## Task prompt
All lines in the entries below that hold "Cysteate" make up the answer.

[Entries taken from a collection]
/---
Interactions and regulation (reference wiring, genes placed by orthology):
  Key: -> activation, -| inhibition, => induced expression, =| repressed expression, --- binding, -+- dissociation, ..> indirect effect, -/- lost interaction, ... state change.
  Acetylcholine -> chrm2a group (chrm2a, chrm3a, chrm3b, chrm4b, chrm4a, chrm5a, chrm5b, 100534567 [CHRM2])
  L-Adrenaline/L-Noradrenaline -> adra1aa group (adra1aa, adra1ab, adra1b, adra1d, adra2a, adra2b, adra2c, adra2db, adrb1, adrb2a, adrb3a, 100705829 [ADRA1A], 100692486 [ADRA1B], 100701604 [ADRA2A], 100712311 [ADRA2C], 100711747 [ADRB2])
  Dopamine -> drd1b group (drd1b, drd1a, drd2a, drd2l, drd3, drd4b, drd4-rs, drd4a, drd5a, 100693716 [DRD1], 112847366 [DRD2], 100690386 [DRD5], 100705974 [DRD5])
  ghrl -> ghsra
  pomc/100706564 [POMC]/100708840 [POMC] -> mc1r group (mc1r, mc2r, mc4r, 100693278 [MC5R])
  prss1 group (prss1, f2, 100534520 [PRSS1_2_3], 100693679 [PRSS1_2_3], 100699499 [PRSS1_2_3], 100699793 [PRSS1_2_3], 100700080 [PRSS1_2_3], 100708497 [PRSS1_2_3], 100708767 [PRSS1_2_3], 102077969 [PRSS1_2_3], 102078822 [PRSS1_2_3], 102081650 [PRSS1_2_3], 102081713 [PRSS1_2_3], 106096578 [PRSS1_2_3], 109194200 [PRSS1_2_3], 109199931 [PRSS1_2_3], 109199933 [PRSS1_2_3], 109199934 [PRSS1_2_3], 109200859 [PRSS1_2_3], 109201025 [PRSS1_2_3], 109202522 [PRSS1_2_3], 109202641 [PRSS1_2_3], 109204265 [PRSS1_2_3], 100702671 [PLG], 100702940 [PLG], 100690189 [GZMA], 100690226 [GZMA], 100690494 [GZMA], 100695499 [GZMA], 100701180 [GZMA], 100704488 [GZMA], 100708644 [GZMA], 100708915 [GZMA], 106096443 [GZMA], 109194505 [GZMA], 109204422 [GZMA], 109204553 [GZMA], 112848326 [GZMA]) -> f2r group (f2r, f2rl2, 100695247 [F2R], 100695510 [F2R], 100702757 [F2R], 106096766 [F2R], 100696035 [F2RL1], 100696301 [F2RL1], 100694976 [F2RL2], 109202970 [F2RL2], si:ch211-132p1.2)
  100696419 [UTS2] -> uts2r3 group (uts2r3, uts2r1, uts2r4, 100696849 [UTS2R])
  avp -> avpr1aa group (avpr1aa, avpr2b.1, avpr2aa, 100695840 [AVPR1A], 100698829 [AVPR2], 102080933 [AVPR2])
  Anandamide/2-Arachidonoylglycerol -> cnr1/cnr2/100696119 [CNR1]
  2-Acetyl-1-alkyl-sn-glycero-3-phosphocholine -> 100702776 [PTAFR] group (100702776 [PTAFR], 100704653 [PTAFR], 100705192 [PTAFR], 109196048 [PTAFR], 112841642 [PTAFR])
  calca group (calca, calcb, adma, admb, adm2b, adm2a, iapp) -> calcr group (calcr, calcrl2, calcrlb, calcrl)
  crhb group (crhb, ucn1, ucn3l, 100693036 [CRH], 100704776 [UCN2_3]) -> crhr1/crhr2/100696279 [CRHR1]
  Calcitonin -> calcr group
  lypd6 -> chrna1 group (chrna1, chrna2b, chrna3, chrna4b, chrna5, chrna6, chrna7a, chrna11, chrna9a, chrna10a, chrnb1l, chrnb1, chrnb2, chrnb3a, chrnb4, chrnd, chrne, chrng, 100691234 [CHRNA1], 100690921 [CHRNA2], 100696615 [CHRNA6], 100692136 [CHRNA7], 100696880 [CHRNA7], 100699483 [CHRNA7], 100705513 [CHRNA7], 100699200 [CHRNA9], 100697749 [CHRNA10], 100696351 [CHRNB2], 100700288 [CHRNB2], 100708615 [CHRNB3])
  N-Acetylaspartylglutamate -> grin1a group (grin1a, grin1b, grin2aa, grin2ba, grin2bb, grin2ca, grin2db, grin2da, grin3a, grin3bb, 100696649 [GRIN2C], 100692877 [GRIN3B])
  4-Aminobutanoate -> gabra6b group (gabra6b, gabra5, gabra3, gabra2b, gabra4, gabra6a, gabra1, gabrb3, gabrb2b, gabrb2a, gabrd, gabrg1, gabrg3, gabrg2, gabrzb, gabrp, gabrr2a, gabrr3a, gabrb4, 100689998 [GABRA], 100692868 [GABRB], 100689728 [GABRG], 100534513 [GABRR], 100693476 [GABRR], 100708037 [GABRR])
  Acetylcholine -> chrna1 group
  Serotonin -> htr1fa group (htr1fa, htr1b, htr1ab, htr1aa, htr1d, htr2aa, htr2cl1, htr2b, htr4, htr5ab, htr6, htr7c, htr7, 100695334 [HTR4], si:dkey-247m21.3)
  Histamine -> hrh1 group (hrh1, hrh2b, hrh2a, hrh3, 100712525 [HRH3])
  Tyramine/Tryptamine/Octopamine -> 100690607 [TAAR] group (100690607 [TAAR], 100692690 [TAAR], 100694041 [TAAR], 100703275 [TAAR], 100704086 [TAAR], 100704889 [TAAR], 100706220 [TAAR], 100706689 [TAAR], 100706960 [TAAR], 100707222 [TAAR], 100707292 [TAAR], 100707486 [TAAR], 100707551 [TAAR], 100708361 [TAAR], 100708905 [TAAR], 100709713 [TAAR], 100710681 [TAAR], 106098544 [TAAR], 106098545 [TAAR], 109194736 [TAAR], 109194756 [TAAR], 109196918 [TAAR], 109197395 [TAAR], 109197397 [TAAR], 109197402 [TAAR], 109197403 [TAAR], 109197408 [TAAR], 109197410 [TAAR])
  nmu/nms -> nmur1a group (nmur1a, nmur3, 102077288 [NMUR1], 102081250 [NMUR1])
  npffl/npvf -> npffr1l2 group (npffr1l2, npffr2a, 100699672 [NPFFR2], 102077197 [NPFFR2])
  prlh -> prlh2r group (prlh2r, prlhr2b, prlhr2a, si:dkey-202l22.3)
  pmchl/pmch -> mchr1b/mchr1a/mchr2b
  gnrh1/gnrh3/gnrh2 -> gnrhr4 group (gnrhr4, 100534508 [GNRHR], 100534509 [GNRHR], 100534518 [GNRHR])
  trh -> trhrb/trhra/100693664 [TRHR]
  gcgb/100705290 [GCG] -> gcgrb/gcgra/100694654 [GCGR]
  gcgb/100705290 [GCG] -> glp2r
  ATP/UTP/ADP -> p2rx1 group (p2rx1, p2rx2, p2rx3a, p2rx3b, p2rx4b, p2rx5, p2rx7, 100706726 [P2RX5], 100709486 [P2RX5], 109194374 [P2RX5])
  L-Glutamate -> gria1a group (gria1a, gria2b, glur2a, gria4b, gria4a, grik1a, grik2, grik3, grik4, grik5, grid1b, grid1a, grid2, grin1a, grin1b, grin2aa, grin2ba, grin2bb, grin2ca, grin2db, grin2da, grin3a, grin3bb, 100694014 [GRIA1], 100695922 [GRIA3], 100697557 [GRIA3], 100705871 [GRIK1], 100702227 [GRIK2], 100704734 [GRIK5], 100696649 [GRIN2C], 100692877 [GRIN3B])
  L-Aspartate -> gria1a group
  L-Cysteate -> gria1a group
  L-Homocysteic acid -> gria1a group
  agt -> agtr1b/agtr2
  apln -> aplnr2/aplnra/100702089 [APLNR]
  npy/pyyb/pyya -> npy8br group (npy8br, npy8ar, npy2rl, npy7r, npy2r, npy4r, gpr83)
  npb/100700387 [NPB] -> npbwr2b
  fshb/cga -> fshr
  lhb/cga -> lhcgr/gth-rii
  tshba/cga/112843248 [TSHB] -> tshr/100700258 [TSHR]
  gpha2/gphb5/100707302 [GPHB5] -> tshr/100700258 [TSHR]
  Melatonin -> mtnr1al group (mtnr1al, mtnr1c, mtnr1aa, mtnr1bb)
  1-Acyl-sn-glycerol 3-phosphate -> lpar1 group (lpar1, lpar2a, lpar3, 100693650 [LPAR2])
  ghrh -> ghrhrl
  pth1b/pth2/112847496 [PTH] -> pth3r/pth1r/pth2ra
  adcyap1/adcyap1b -> adcyap1r1b/adcyap1r1a
  Glycine -> glra1 group (glra1, glra2, glra3, glrbb, 100694359 [GLRB])
  beta-Alanine -> glra1 group
  Taurine -> glra1 group
  N-Arachidonyldopamine -> trpv1/100710154 [TRPV1]
  nmbb/grp -> nmbr/grpr/100697445 [GRPR]
  kng1 -> bdkrb1 group (bdkrb1, 100689737 [BDKRB2], 100690006 [BDKRB2], 100690540 [BDKRB2], 100690814 [BDKRB2], 100691346 [BDKRB2], 100691617 [BDKRB2], 109195918 [BDKRB2], 109195919 [BDKRB2])
  Bombesin -> nmbr/grpr/100697445 [GRPR]
  nts -> ntsr1
  pomc group (pomc, penk, pdyn, pnoca, pnocb, 100706564 [POMC], 100708840 [POMC]) -> oprd1b group (oprd1b, oprd1a, oprk1, oprm1, oprl1, 100711263 [OPRK1])
  qrfp -> qrfprb
  Morphine -> oprd1b group
  Endomorphin-1/Endomorphin-2 -> oprd1b group
  Prostaglandin E2 -> ptger1c group (ptger1c, ptger1a, ptger2a, ptger3, ptger4c, ptger4b, ptger4a, 100708068 [PTGER1], 100706134 [PTGER4])
  Sphingosine 1-phosphate/Sphinganine 1-phosphate -> s1pr1 group (s1pr1, s1pr3b, s1pr3a, s1pr2, s1pr4, s1pr5a, s1pr5b)
  Leukotriene B4 -> ltb4r group (ltb4r, 100698635 [LTB4R1], si:dkey-148a17.6, 100707875 [LTB4R1], 109194733 [LTB4R1], 109194771 [LTB4R1], 109194782 [LTB4R1], 109194783 [LTB4R1], 100709071 [LTB4R2], 100709342 [LTB4R2], 109194217 [LTB4R2], 109194442 [LTB4R2], 109195693 [LTB4R2])
  vip/100704661 [VIP] -> ghrhra group (ghrhra, vipr1b, ghrhrb, vipr2, 100697561 [VIPR1], 100707237 [VIPR2])
  N-Oleoyldopamine -> trpv1/100710154 [TRPV1]
  Anandamide -> trpv1/100710154 [TRPV1]
  Porphyrin -> tspo
  Palmitoylethanolamide -> trpv1/100710154 [TRPV1]
  c5 -> c5ar1/100690001 [C5AR1]/100690266 [C5AR1]
  cck/ccka/100707744 [CCK] -> cckar/cckbrb/cckbra
  oxt -> oxtra/100702815 [OXTR]
  sst5 group (sst5, sst6.1, 100693797 [SST], 100694069 [SST]) -> sst3b group (sst3b, sstr3a, sstr5, 100695795 [SSTR2], 100699490 [SSTR2], 102077512 [SSTR2], 100699319 [SSTR5])
  hcrt -> hcrtr2
  Prostaglandin F2alpha -> ptgfr
  Prostaglandin I2 -> ptgir
  Thromboxane A2 -> tbxa2r
  rln1 group (rln1, rln3b, rln3a, insl3, insl5a, 102077263 [INSL5]) -> rxfp1 group (rxfp1, rxfp2a, rxfp3.3a2, rxfp3.3b, rxfp3.3a1, rxfp3, rxfp3.2b, 100691179 [RXFP3], 100709029 [RXFP3])
  L-Glutamate/L-Aspartate/L-Cysteate -> grm1b group (grm1b, grm1a, grm2a, grm2b, grm3, grm5a, grm5b, grm6b, grm6a, grm7, grm8b, grm8a, 100700221 [GRM4], 100701884 [GRM4], 100700254 [GRM7])
  gh1/smtla -> ghra/ghrb/100690327 [GHR]
  Cortisol -> nr3c1
  Triiodothyronine/Thyroxine -> thrab/thrb/100697873 [THRA]
  edn1 group (edn1, edn2, edn3b, 100694625 [EDN2], si:ch211-202p1.5, 102082978 [EDN3]) -> ednraa group (ednraa, ednrba, 100706592 [EDNRA], 100690331 [EDNRB], 100712046 [EDNRB])
  gal -> galr1 group (galr1, galr1b, galr1a, galr2b, 102078354 [GALR1], 100693087 [GALR2], 102079147 [GALR2])
  spx -> galr1 group
  tac1 -> tacr1a
  tac1 -> tacr2
  tac3a -> tacr3a/tacr3l
  Adenosine -> adora1b group (adora1b, adora2aa, adora2ab, adora2b, 100691101 [ADORA1], 100697719 [ADORA1], 100698466 [ADORA1], 100703648 [ADORA1], 100705788 [ADORA1], 102078222 [ADORA3])
  ATP/UTP/ADP -> p2ry2.1 group (p2ry2.1, p2ry1, p2ry4, p2ry6, lpar6a, lpar4, gpr35b, p2ry8, p2ry13, 100692053 [P2RY1], 100699892 [P2RY1], 100710012 [P2RY1], 100710277 [P2RY1], 100710318 [P2RY1], 100710537 [P2RY1], 100710807 [P2RY1], 106097765 [P2RY1], 109196255 [P2RY1], si:dkey-78k11.9, 112847337 [P2RY1], 100698181 [P2RY4], 102079892 [P2RY4], 112842169 [P2RY4], 100689942 [LPAR6], 100692946 [LPAR6], si:dkey-3k24.8, 100697641 [LPAR6], 100707152 [LPAR6], 100712560 [LPAR6], 102076492 [LPAR6], 109194644 [LPAR6], 109204906 [LPAR6], 109204907 [LPAR6], 109204989 [LPAR6], 100697383 [P2RY14], 100699267 [P2RY14], 100699935 [P2RY14], 100702106 [P2RY14], 102076535 [P2RY14], 102076579 [P2RY14], 102076659 [P2RY14], 102078911 [P2RY14], 102079012 [P2RY14], 102079319 [P2RY14], 102080041 [P2RY14], 102080206 [P2RY14], 102080309 [P2RY14], 102080330 [P2RY14], 102080503 [P2RY14], 102080595 [P2RY14], 102080687 [P2RY14], 102080867 [P2RY14], 102080969 [P2RY14], 102081136 [P2RY14], 106097128 [P2RY14], 106097434 [P2RY14], 109196862 [P2RY14], 109196873 [P2RY14], 109199707 [P2RY14], 109200173 [P2RY14], 112846535 [P2RY14], 112846544 [P2RY14])
  Leukotriene C4/Leukotriene D4/Leukotriene E4 -> cysltr1/cysltr3
  4-Aminobutanoate -> gabbr1a group (gabbr1a, gabbr2, gabbr1b, gpr156, 102080921 [GABBR], 109204139 [GABBR])
  lepb -> lepr
  prl/prl2/100534523 [PRL] -> prlra
  Progesterone -> pgrmc2/pgrmc1
  Progesterone -> paqr6/paqr9
  Progesterone -> the complex of pgrmc2/pgrmc1 + tmem97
\---
## Answer area
  L-Cysteate -> gria1a group
  L-Glutamate/L-Aspartate/L-Cysteate -> grm1b group (grm1b, grm1a, grm2a, grm2b, grm3, grm5a, grm5b, grm6b, grm6a, grm7, grm8b, grm8a, 100700221 [GRM4], 100701884 [GRM4], 100700254 [GRM7])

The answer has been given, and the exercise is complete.